◆ **ACTIVITY**:
The answer must be every line below that contains the string "aubagnense".

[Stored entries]

Pathway: Amino sugar and nucleotide sugar metabolism - Mycolicibacterium aubagnense
KEGG pathway maub00520
Organism: Mycolicibacterium aubagnense (Prokaryotes > Bacteria > Actinomycetota > Mycolicibacterium)
Only part of this genome's gene assignments is listed here.
Class: Metabolism > Glycan biosynthesis and metabolism

UDP-MurNAc biosynthesis, Fru-6P => UDP-MurNAc (module M00995, complete in this genome)
(1) D-Fructose 6-phosphate => D-Glucosamine 6-phosphate. L-Glutamine + D-Fructose 6-phosphate <=> L-Glutamate + D-Glucosamine 6-phosphate (R00768, EC 2.6.1.16). Catalysed by glutamine---fructose-6-phosphate transaminase (isomerizing): MAUB_18370, glmS (MAUB_20620).
(2) D-Glucosamine 6-phosphate <=> alpha-D-Glucosamine 1-phosphate. alpha-D-Glucosamine 1-phosphate <=> D-Glucosamine 6-phosphate (R02060, EC 5.4.2.10). Catalysed by phosphoglucosamine mutase: glmM (MAUB_20920).
(3) alpha-D-Glucosamine 1-phosphate => N-Acetyl-alpha-D-glucosamine 1-phosphate. Acetyl-CoA + alpha-D-Glucosamine 1-phosphate <=> CoA + N-Acetyl-alpha-D-glucosamine 1-phosphate (R05332, EC 2.3.1.157). Catalysed by bifunctional UDP-N-acetylglucosamine pyrophosphorylase / glucosamine-1-phosphate N-acetyltransferase: glmU (MAUB_42250).
(4) N-Acetyl-alpha-D-glucosamine 1-phosphate => UDP-N-acetyl-alpha-D-glucosamine. UTP + N-Acetyl-alpha-D-glucosamine 1-phosphate <=> Diphosphate + UDP-N-acetyl-alpha-D-glucosamine (R00416, EC 2.7.7.23). Catalysed by bifunctional UDP-N-acetylglucosamine pyrophosphorylase / glucosamine-1-phosphate N-acetyltransferase: glmU.
(5) UDP-N-acetyl-alpha-D-glucosamine => UDP-N-acetyl-3-(1-carboxyvinyl)-D-glucosamine. Phosphoenolpyruvate + UDP-N-acetyl-alpha-D-glucosamine <=> UDP-N-acetyl-3-(1-carboxyvinyl)-D-glucosamine + Orthophosphate (R00660, EC 2.5.1.7). Catalysed by UDP-N-acetylglucosamine 1-carboxyvinyltransferase: murA (MAUB_46290).
(6) UDP-N-acetyl-3-(1-carboxyvinyl)-D-glucosamine => UDP-N-acetylmuramate. UDP-N-acetylmuramate + NAD+ <=> UDP-N-acetyl-3-(1-carboxyvinyl)-D-glucosamine + NADH + H+ (R03191, EC 1.3.1.98). Catalysed by UDP-N-acetylmuramate dehydrogenase: murB (MAUB_24170). Alternatively: UDP-N-acetylmuramate + NADP+ <=> UDP-N-acetyl-3-(1-carboxyvinyl)-D-glucosamine + NADPH + H+ (R03192, EC 1.3.1.98). Catalysed by UDP-N-acetylmuramate dehydrogenase: murB.

UDP-Glc biosynthesis, Glc => UDP-Glc (module M00549, complete in this genome)
(1) alpha-D-Glucose => alpha-D-Glucose 6-phosphate. ATP + alpha-D-Glucose <=> ADP + alpha-D-Glucose 6-phosphate (R01786, EC 2.7.1.2). Catalysed by glucokinase: MAUB_22530. Alternatively: Polyphosphate + alpha-D-Glucose <=> Polyphosphate + alpha-D-Glucose 6-phosphate (R02189, EC 2.7.1.63). Catalysed by polyphosphate glucokinase: MAUB_56780.
(2) alpha-D-Glucose 6-phosphate <=> D-Glucose 1-phosphate. D-Glucose 1-phosphate <=> alpha-D-Glucose 6-phosphate (R00959, EC 5.4.2.2). Catalysed by phosphoglucomutase: pgm (MAUB_14260).
(3) D-Glucose 1-phosphate <=> UDP-glucose. UTP + D-Glucose 1-phosphate <=> Diphosphate + UDP-glucose (R00289, EC 2.7.7.9). Catalysed by UTP--glucose-1-phosphate uridylyltransferase: galU (MAUB_41870).

GDP-Man biosynthesis, Fru-6P => GDP-Man (module M01000, complete in this genome)
(1) D-Fructose 6-phosphate <=> D-Mannose 6-phosphate. D-Mannose 6-phosphate <=> D-Fructose 6-phosphate (R00772, EC 5.3.1.8). Catalysed by mannose-6-phosphate isomerase: manA (MAUB_16990).
(2) D-Mannose 6-phosphate <=> D-Mannose 1-phosphate (R01818, EC 5.4.2.8). Catalysed by phosphomannomutase: manB (MAUB_17010), MAUB_18050.
(3) D-Mannose 1-phosphate <=> GDP-mannose. GTP + D-Mannose 1-phosphate <=> Diphosphate + GDP-mannose (R00885, EC 2.7.7.13). Catalysed by mannose-1-phosphate guanylyltransferase: MAUB_17120.

Further reactions
* UDP-glucose => UDP-glucuronate. UDP-glucose + H2O + 2 NAD+ <=> UDP-glucuronate + 2 NADH + 2 H+ (R00286, EC 1.1.1.22). Catalysed by UDPglucose 6-dehydrogenase: MAUB_04070, MAUB_38050.
* UDP-alpha-D-galactose <=> UDP-alpha-D-galactofuranose (R00505, EC 5.4.99.9). Catalysed by UDP-galactopyranose mutase: glf (MAUB_30250).
* N-Acetyl-D-glucosamine 6-phosphate => D-Glucosamine 6-phosphate. N-Acetyl-D-glucosamine 6-phosphate + H2O <=> D-Glucosamine 6-phosphate + Acetate (R02059, EC 3.5.1.25). Catalysed by N-acetylglucosamine-6-phosphate deacetylase: nagA (MAUB_18340).
* D-Glucosaminide => D-Glucosamine. D-Glucosamine + D-Glucosaminide <=> D-Glucosaminide + H2O (R01966, EC 3.2.1.165). Catalysed by exo-1,4-beta-D-glucosaminidase: MAUB_06510.
* alpha-D-Glucose 6-phosphate <=> beta-D-Fructose 6-phosphate (R02740, EC 5.3.1.9). Catalysed by glucose-6-phosphate isomerase: pgi (MAUB_41380).
* alpha-D-Glucose 6-phosphate <=> D-Fructose 6-phosphate (R13199, EC 5.3.1.9). Catalysed by glucose-6-phosphate isomerase: pgi.
* D-Glucose 1-phosphate <=> ADP-glucose. ATP + D-Glucose 1-phosphate <=> Diphosphate + ADP-glucose (R00948, EC 2.7.7.27). Catalysed by glucose-1-phosphate adenylyltransferase: glgC (MAUB_44760).
* D-Glucose 1-phosphate => dTDP-glucose. dTTP + D-Glucose 1-phosphate <=> Diphosphate + dTDP-glucose (R02328, EC 2.7.7.24). Catalysed by glucose-1-phosphate thymidylyltransferase: MAUB_36590, MAUB_36980.
* UDP-L-arabinose <=> UDP-L-arabinofuranose (R09009, EC 5.4.99.9). Catalysed by UDP-galactopyranose mutase: glf.
* D-Fructose => D-Fructose 6-phosphate. ATP + D-Fructose <=> ADP + D-Fructose 6-phosphate (R00760, EC 2.7.1.4). Catalysed by fructokinase: MAUB_31140.

Modules complete in this genome
* UDP-Glc biosynthesis, Glc => UDP-Glc (M00549)
* UDP-GlcNAc biosynthesis, prokaryotes, Fru-6P => UDP-GlcNAc (M00909)
* UDP-MurNAc biosynthesis, Fru-6P => UDP-MurNAc (M00995)
* UDP-Galf biosynthesis, UDP-Glc => UDP-Galf (M01004)
* GDP-Man biosynthesis, Fru-6P => GDP-Man (M01000)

◆ **REPLY**:
Pathway: Amino sugar and nucleotide sugar metabolism - Mycolicibacterium aubagnense
Organism: Mycolicibacterium aubagnense (Prokaryotes > Bacteria > Actinomycetota > Mycolicibacterium)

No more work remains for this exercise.